Because we have a scientifically sophisticated community, our people were willing to do what needed to be done to get through the pandemic. We didn’t have politicization of the pandemic on the campus. There were disagreements about how long we needed to have a mask mandate in place, or what kind of surveillance testing we ought to be doing, and some other things. But they were well-informed disagreements, and they were points on which reasonable, well-informed people could disagree. But once decisions were made, people accepted them and continued to do their work.

This is an extraordinary community of people. I really do regard it is a privilege to work here. To spend your life surrounded by people like those we have here is a remarkable gift. It reminds me of the importance of Caltech as an institution. It’s important to the nation; it’s important to the world. It’s a distinctive institution; it’s more different from other institutions than one realizes before coming here. If anything, the pandemic reinforced those things.

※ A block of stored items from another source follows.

PchF (cpd27834) in ModelSEED biochemistry

formula C14H26N3O8PR2S, charge 0; SMILES *[NH2+][C@@H](COP(=O)([O-])OCC(C)(C)[C@@H](O)C(=O)NCCC(=O)NCCS)C(*)=O

Synonyms: a [PchF non-ribosomal peptide synthase protein]; a [PchF non-ribosomal peptide synthase]

MetaCyc PchF

Formed in:
- H2O + CPD-12091 <=> H+ + Pyochelin + PchF (rxn21415)
Consumed in:
- cysteine-AMP + PchF <=> AMP + H+ + CPD-12087 (rxn21410)
- ATP + L-Cysteine + PchF <=> PPi + AMP (rxn40870, EC 6.2.1.aa)
- cysteine-AMP + PchF <=> AMP + H+ (rxn44032)
bepafant
Homo sapiens, Comparative Toxicogenomics Database, MeSH C063964

Interactions in context:
- bepafant inhibits the reaction [lipopolysaccharide, Escherichia coli O111 B4 results in increased expression of PLA2G7 mRNA] (PMID 21432021)
- bepafant inhibits the reaction [Platelet Activating Factor results in increased expression of PLA2G7 mRNA] (PMID 21432021)
HSPB6 (Homo sapiens): relations recorded in Comparative Toxicogenomics Database
This database curates links between chemicals and genes. Its gene-to-gene pairs are inferred by rule, often only because both genes are linked to the same chemical, so the cited papers may not show a direct effect.

HSPB6 has its expression controlled by INS [PMID 28628672].
HSPB6 is affected by 3-isobutyl-1-methyl-7H-xanthine [PMID 28628672]; 4,4'-sulfonyldiphenol [PMID 28628672, 34186270]; Bisphenol B [PMID 34186270]; Resveratrol [PMID 23557933]; acrylamide [PMID 32763439, 35032568]; aristolochic acid A [PMID 33212167]; benzo[a]pyrene [PMID 27901495]; bisphenol A [PMID 31601247]; cadmium atom [PMID 35301059]; cisplatin [PMID 27392435]; dexamethasone [PMID 28628672]; doxorubicin [PMID 29803840]; fulvestrant [PMID 31601247]; indometacin [PMID 28628672]; leflunomide [PMID 28988120]; nickel atom [PMID 25583101]; paracetamol [PMID 29067470, 33387578]; silicon dioxide [PMID 34973136]; sunitinib [PMID 31533062].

Before I came to Caltech, I worked at two other universities over 20 years. I liked working at both of those too. But Caltech is different—the small size, the intimacy, the focus, the realization and the acceptance that we don’t have to do everything because we can’t do everything. It’s liberating to realize that you can focus on the things that make Caltech distinctive and irreplaceable. To be given a role in shaping such an organization is an extraordinary opportunity.